In the first season, Szehi played Amahl for “Amahl and the Night Visitors.” He remembered the panic that set in when a puppeteer would get a string stuck on a prop and how the puppets floated and slumped on stage.

“We had a bit of a learning curve at the beginning,” Szehi said.

But it didn’t take long. When Trisha Hill, a Jaffrey resident and a friend of Korda’s, joined, the company had improved. She remembers watching the puppeteers move the strings, crossing over each other without getting tangled.

“It was magic,” Hill said.

After the fire, Hill joined a group (with Monahan, Korda and former company member Scott Gardner) called Phoenix Marionettes, which put on 4-5 performances two years ago.
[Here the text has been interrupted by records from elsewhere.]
Column: 13059_2018_1512_MOESM2_ESM.xlsx-MXE_H1-_TBL-Gene-symbol
Genes (339): TSPAN4, OGT, TMEM59, FBRSL1, ABHD17B, TASOR2, LRR1, RPN2, ZNF778, FDPS, MARK3, SEC31A, TFDP2, SEC24B, PRDM2, ADGRL2, CD44, NUDT6, TP53I13, PAXX, TCF7L2, FCGRT, HMGCS1, HDAC5, NOP56, CAMSAP2, HMGA1, KANK1, LRRC8A, NEMF, TSC22D4, PFDN1, MTF2, MAN1A2, RSBN1L, COL1A1, TUBGCP5, HMGXB4, ZNF121, PDLIM2, SYTL1, ESYT2, TPM2, PDXK, HLA-A, UPF3A, OLFM2, PPRC1, MSH3, EVI5, CBX3, CTSC, FBRS, SYNRG, HDHD5, DCTN1, OFD1, GOPC, C8orf76, SLCO2A1, SLC66A2, ZUP1, MND1, LSM14A, RSPH3, SLC22A17, ARFIP1, USP48, RCOR3, SUN1, CHN2, NEBL, PDCD7, TRDMT1, SDC1, ZNF638, ARHGAP10, PNISR, STARD4, MARK2, CCSER2, KIF21A, EI24, PTK2, PLEKHA5, CA5B, TXLNG, GPN3, TACC2, HMGXB3, CSRP1, TRPC1, FOXM1, FGFR2, ITSN1, GRAMD2B, RAB27A, MBD2, CEP85, EIF4G1, ADGRL3, MAP3K8, TIMM9, CMTM8, DNAJC21, AXIN1, FAR2, PRKCZ, CCDC90B, CYP11A1, DCTN6, SMC4, PPP2R2A, ZMYND8, HSP90B1, INTS14, ETV4, PHF3, NIPBL, GABPB1, GPR137, MIS18BP1, GOLGA3, PLOD2, ARHGEF40, USP32, SERPINB9, SNX14, BTBD7, LCMT1, STARD10, SLC25A13, U2SURP, NIPA2, PLAUR, TRPV2, EEF1G, SCG3, ZNF451, DDX46, PAPOLA, SLF1, BAZ2A, TRAM1, INTS11, SHOC2, RFC1, USP35, RWDD3, RABEP1, CHD6, RYK, MPHOSPH10, HFE, BCL7A, RNF38, HINFP, SIN3B, USP33, CTBP2, UPF2, HSPA14, DEK, ZCCHC7, MCM10, CCNE1, CLMB, EAPP, CCDC47, SENP2, ARHGAP18, ABCD4, KDM5B, PTPDC1, MIER1, PRRG1, EPS8L2, KGD4, TXNRD1, OBSCN, LMAN1, ANKRD50, ACBD6, ADAM15, U2AF1L4, PICALM, TRAK1, ANXA4, SNAP23, ITGB3BP, INTS2, NLGN4X, USP39, CMC1, NOLC1, UBXN4, RNF168, CHLSN, CD47, TYW3, TUBE1, C11orf58, CYRIB, HMCN2, MITD1, ITGB1, MLLT1, CHKA, TCF7L1, APOBEC3F, MYO1B, SEMA4F, FAM234A, OCIAD2, PPFIBP1, CCDC91, SPATS2L, KNTC1, SLC37A3, DAAM1, DEDD2, EPB41L2, AUTS2, VEZT, BRWD1, INIP, AGO3, SYTL2, BOK, TEAD4, TOP1, LZIC, JMJD1C, KDSR, CREM, MTDH, NAP1L1, CADM1, CNOT11, EPN2, MAP7, ENGASE, MBD1, METTL2B, AK2, EPS8L1, ORC6, VPS26A, MGA, FUZ, RPS9, CSNK2A1, TMEM14B, FN1, CENPF, OSBPL1A, MRTFA, RSL1D1, GDPD5, ABI1, ENTR1, MCUR1, QSOX1, HMMR, NCK2, PPHLN1, EIF4G3, TLE4, MFF, SNRPN, EPB41, RAD17, SUGT1, DNMT3B, SYMPK, ZNF331, PTPA, DAG1, FAM219B, GSE1, TNC, DCAF6, EGLN1, SPNS1, GON4L, BIN3, CSNK1A1, MTHFD1, ATP6V1H, SLC68A1, SUPT20H, REXO2, GAB1, CTNND1, PARPBP, SPATA13, ARV1, RAD51C, TRIM24, USP1, EIF4B, KIF13A, SMPD4, KIF20B, PAIP1, BDP1, FGFR1, TENM3, ANKRD26, LMBR1L, EIF3L, HYPK, CDYL, SLTM, NASP, CRIM1, RIC1, RAB25, CPVL, MED4, FNDC3A, SEMA4C, CEP57, OCIAD1, DHX29, MAP3K4, DNM2, CBS, WAPL, PALM2AKAP2, HOOK3, FAF2, NUP88, RALB, PSMB7, RNF138, LSR, TGFBI, HLA-DMA

Column: 13059_2018_1512_MOESM2_ESM.xlsx-MXE_H1-_MSC-Gene-symbol
Genes (298): CYRIB, TPM1, CD47, CIZ1, ACSL3, EPB41, HDAC7, RAP1GDS1, TMEM198, MND1, CBX3, CADM1, METTL26, ARHGAP39, CTSC, MLLT10, FKBP5, YIPF2, CDC25C, YPEL5, BAZ2B, PIKFYVE, BAZ2A, U2AF1L4, TANGO2, HDAC6, SLC9D1, TYK2, CD44, LTBP1, MTA1, COL4A2, PRUNE1, FTH1, MIER1, SELENOP, EMSY, EIF4G1, ENAH, LRRFIP2, TRAM1, MARK2, EGLN1, MTG1, MBNL1, SKA2, MGST3, SMPD4, STK25, CCM2, RPAIN, CELF1, MARK3, GRIA4, HSDL1, EBPL, SPTBN1, TMEM161B, DPY19L4, PKIG, SYTL2, NBPF9, SLC30A6, SHOC2, TXNRD1, TMEM59, LCMT1, TPST1, FGFR1, COL8A1, SEC31A, NMT1, PHLDB2, CKLF, CHKA, RAPH1, NHSL1, NOMO2, DFFA, CREM, RNF138, MBD1, ANK3, DENND5B, BPTF, PTK2, ITGB3BP, SEMA4F, ANXA2, TMEM14B, MKKS, NR1H3, TMX2, UTY, CERT1, NDUFV3, SLC66A2, TRIM36, AP2S1, SLC35B1, ZNF121, GIT2, BIN1, ATP5F1C, TPT1, PFDN1, PGPEP1, LTAP1, AMT, KLF7, JARID2, PKP4, VEZT, CASK, TPP1, SPAST, MYO1B, SF1, MATN3, PCED1A, NAB1, TRPC1, SIVA1, CSNK1A1, TSTD2, FXR1, FOXM1, CYB5B, SIGIRR, AFG3L2, KIF13A, ACSL4, CAST, ATP6V1H, TNC, ARHGEF40, ANKRD11, RPS24, NFATC4, NPRL3, FLT1, PLAA, SBNO1, THYN1, LYRM1, SPAG1, FCHSD1, REXO2, RPN1, FAM228B, MITD1, SEC24B, RHOT1, USP32, RFC4, PPIP5K2, PLOD2, PSMA3, HDAC11, NASP, TFDP2, TRIM65, FN1, TRAF5, SRSF3, COL1A1, FAXDC2, VCAN, HCFC1R1, HAUS4, NOP56, BTRC, RWDD3, PHLDB1, ARPP19, GPC2, GSDME, VIM, ARHGAP10, NLGN4X, IFFO2, ESCO2, TRAK1, JMJD1C, SMCHD1, PI4KB, DTX2, COX6B1, DNM1L, HDAC10, BCR, DDHD2, DLGAP4, OFD1, AFMID, NDE1, DECR2, RHBDD2, TPD52L1, NCOR2, EPS15L1, HMGCS1, MBP, RAB34, PTPDC1, SIN3B, RPL36A, GMPR2, AUP1, SFXN5, MGRN1, SLC4A8, OCIAD2, STYXL1, CCDC90B, SPATS2L, ACTN1, FBRSL1, WAPL, RPS8, TPM2, EPB41L3, PRKD2, COASY, RAC1, TSPAN4, PIK3R3, FDPS, FASTK, AUTS2, HLA-B, NUMB, DLG1, DGUOK, TMPO, ATXN2, GULP1, LRP8, RCOR3, ZNF778, NUDT6, HMGA1, SLC2A11, PLEKHA2, PCDHA11, ASPH, PHYKPL, RBM33, ARHGAP22, FCGRT, ABI1, MFF, INIP, RBPMS, MAN2B2, AKR1A1, PPHLN1, DNMT3B, STAT6, NDC1, SANBR, U2AF1, TBC1D32, HDHD5, PRDM2, ETV6, SNRPN, NMRAL1, CA5B, DEF8, SH3KBP1, ABHD12, USP39, CTNND1, CCSER2, CTBP2, CHLSN, TMEM87B, EPB41L2, ZFYVE27, PDGFRA, ESYT2, BTBD7, COA8, CLINT1, POLL, SMC4, SLC22A17, SECISBP2, RNFT1, DCAF6, DCP2, RALGPS2, TXNDC11, HFE, FBLN1, MCRIP2, FXN

Column: 13059_2018_1512_MOESM2_ESM.xlsx-MXE_H1-_NPC-Gene-symbol
Genes (441): METTL6, MRPL43, ARRB2, HVCN1, BSCL2, NDFIP1, POMT1, LOXL3, SENP2, NAGK, MBD1, PALS1, MCUB, RTN3, AKAP7, DDI2, CSPP1, EIF4A2, CCAR1, CMTM7, GTPBP10, ZNF678, CYBC1, MAVS, WDR20, CD200, FOXP1, PIF1, METTL23, SLC26A11, LRRC20, SLC37A3, AMMECR1L, ABI2, DDOST, LEPROTL1, SCAP, OGT, OCIAD1, TEAD4, EGLN1, NDUFB5, INTS7, SLC29A1, NONO, NASP, NQO2, ZNF121, MIA2, POLR2J2, ATP13A3, ETV6, COL4A6, CAPN7, ZNHIT1, SUZ12, CLN6, ABCC1, FGFR2, EIF3L, EPB41L1, ACIN1, CDH3, FCHO1, CTPS2, PIGG, KLHL22, SFXN5, KCTD20, MFSD8, NMRAL1, KIF13B, ADAMTS10, RAD52, CTTN, COL18A1, SAE1, ELMOD3, HDAC5, GPC2, MPHOSPH9, SORBS3, SNRPN, TRMT1, CCDC150, AGTPBP1, HLA-DMA, PKP4, NUB1, SPOCD1, PAFAH1B2, AGO3, TACC2, ATF7IP, LRRC8A, SERPING1, ZSWIM4, BCL9, DLG1, CREM, GALNT17, SLC38A1, CTNND1, PIAS2, UNKL, MYH14, TCF7L2, TPD52L2, RAP1GDS1, FAHD2B, MMS22L, PI4KB, RERE, OBSCN, SLC25A44, REXO2, TLE4, DEDD2, LARP4, U2AF1L4, PARPBP, POGLUT2, EXOSC7, SF3A3, RIC1, TFDP2, MTERF4, H2AZ2, FAM120B, ANKRD11, NME1-NME2, SKIL, OBSL1, FLOT1, FASTK, SLMAP, EPB41, CLK1, LRRCC1, TBC1D7, TMX2, PTPRF, SENP5, RAD17, SHMT1, WAPL, COX6B1, OSBPL6, RPN2, TSPAN2, EBPL, HPS1, MPZL1, CACNA1A, FNBP1L, EPB41L3, CYP20A1, ASCC2, CMTM8, RABEP1, STRN3, FAM86B2, PBXIP1, CCDC90B, NUMB, AP2S1, HPF1, ADPGK, PMM2, MRPL48, HECTD4, ESYT2, KLHL8, ZFC3H1, PTPRA, DNAJC10, GMPR2, ZMYM5, IP6K1, PAPOLA, ARL13B, HDHD5, U2AF1, PHTF2, SMG7, MARK2, RALY, AGER, JMJD1C, HCFC1R1, BAZ2B, SOD2, YWHAE, WDR27, DMKN, UNK, FOXN3, GTSE1, FZD3, HS1BP3, CCDC138, SMIM7, TBC1D31, PLPP5, USP44, HMGCS1, TMEM14B, MED4, N4BP2, ELP5, TSG101, NOP56, IGSF9, CKLF, RNF138, ABI1, CENPK, CYRIB, METTL5, ADAM15, ZC3H14, BBC3, TRAM1, TET1, BCL2L13, RBM23, CTNS, GNB1, RIC8B, GTF2I, CAMSAP3, SH3GLB2, RNPEP, MRPL2, POLB, CHLSN, SPIDR, MKRN2, NMT1, SPG7, RNF38, STARD10, METTL8, ANAPC11, COLGALT1, CDC16, EMSY, AFTPH, FBXL4, SEZ6L2, AMBRA1, LHPP, PLOD2, POLR3H, NUP54, ABCD4, DPY19L4, SPPL2B, NUDT6, GINS1, TRMT2B, SAR1B, LCMT1, HAUS1, ATAT1, TBL1Y, ATG4D, STX3, NME1, FKBP8, SLC38A12, ASB1, TRIM36, CAMLG, NTAN1, DNM1L, USP39, TPTEP2-CSNK1E, PPAT, CCNJL, VWCE, SLC9D1, DNAJC7, MDM4, ITGB1BP1, CBS, HSD17B11, WDR12, M1AP, FOXM1, ACAA1, DFFA, RAB2A, NQO1, TANGO2, FUOM, PIANP, KDM6A, SMPDL3A, RALGPS1, PHOSPHO2-KLHL23, BTBD7, SLC39A10, PDZD4, PACRGL, SLC35B3, NAB1, DAP3, CSNK1D, ALKBH6, ETFB, TRMT2A, METTL26, RGMA, AXIN1, ZCCHC17, ADCY6, BECN1, DPAGT1, SLC66A2, USP10, KIF23, RHOT1, DNMT3B, SLC38A9, TCTN1, CIZ1, GNB1L, CMC1, MAPKAP1, MSH3, SLC16A14, PDXK, GULP1, RBM6, EDA2R, SYTL1, ARHGEF7, NOMO2, UBA52, DRAXIN, YY1AP1, IARS1, MYO9B, CHTF8, ZNF544, UGGT2, TRNAU1AP, PKD2, LTBP1, CACNA1H, FOXJ3, AJUBA, MDC1, NEDD4L, TCAIM, IGF2BP2, DENND5A, BMP2K, CLINT1, USP28, ZNF691, MLH1, SHOC2, RNF34, BPTF, EPB41L2, TBC1D1, EEF1D, NOL9, POMZP3, SFI1, LAMTOR5, ABHD14A-ACY1, TUBB6, LYRM1, PDE9A, SEMA6C, DGUOK, SANBR, ZMYND8, HDAC8, APEH, ZNF138, NR2C1, CHAF1A, GSTM5, MYBL2, XPNPEP1, POC1B, TRMU, DONSON, CCM2, APOBEC3F, NLGN3, PTK2, SIVA1, TPST1, EIF4G3, MKNK1, BIN1, MACO1, ELF2, SH3D19, ERCC1, USP37, SKA3, FXN, PLAUR, SLC22A17, CCNYL1, PPP6R3, TUBD1, ERGIC1, ZNF43, TXNDC11, MTHFD1, BORA, SLC35B1, GSTT1, SNX5, CD46, SRSF7, DERL2, DPPA4, LDAH, ACSL4, TENM3, MYO19, SYTL2, CCDC136, THY1, OCIAD2, ELP2, ANXA2, RALGPS2, MKRN1, SNX1, PARP2, SYCP2L, MFF

Column: 13059_2018_1512_MOESM2_ESM.xlsx-MXE_H1-_IMR90-Gene-symbol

Leach donated the least fire-damaged heads and body parts from the New England Marionette Company to the cause.

“We had them alive again, it was awesome,” Hill said.

Gardner moved to California shortly after. Like it’s original company, the Phoenix Marionettes just stopped.

So why did the New England Marionette Company, the only one like it in the United States, never start up again?

“The heart of it was Ted,” Hill said. “And if Ted felt like he could heal enough to get back in, I think many of us would have been right there with him,”

A rare art form

There was still joy at the small gathering. Many of the former company members laughed inside the lobby of the Mariposa Museum, which used to serve as a box office for the Marionette Opera.

Marilyn Weir of Peterborough, Kelen Geiger of Rindge and Lorraine Gilman of Brattleboro, Vermont talked to each other Friday. The three met each other through the company and have remained close friends.

“It’s fabulous,” said Marilyn Weir of the gathering. Weir was with the company for six years. “Most of us don’t get to see each other very often – it’s not very often we’re all here.”

Gilman, a graduate of Ringling Brothers Clown College, remembered how she got involved. She wrote a letter to Leach in 1993 and asked him about the theater.

“He said, ‘Come up,’” Gilman said. “So I came up for a tour and they got me on the bridge and put a puppet in my hands and I was like, ‘Oh, I’m staying.’”

Gilman grew into the theater. She started as a performer before DuPen put her to work making props. She learned to sculpt and made the molds for the puppet heads, which were made out of Neoprene. She also made specialty marionettes, like a camel, which she estimates took her about 100 hours to complete. After the fire, Gilman made puppetry her career. She went to graduate school and got a degree in the art from the University of Connecticut in 2008. She teaches puppetry to children and works with a couple of companies in Boston.

“It’s a really incredible experience to have this type of art here, for as long as it was here,” Gilman said.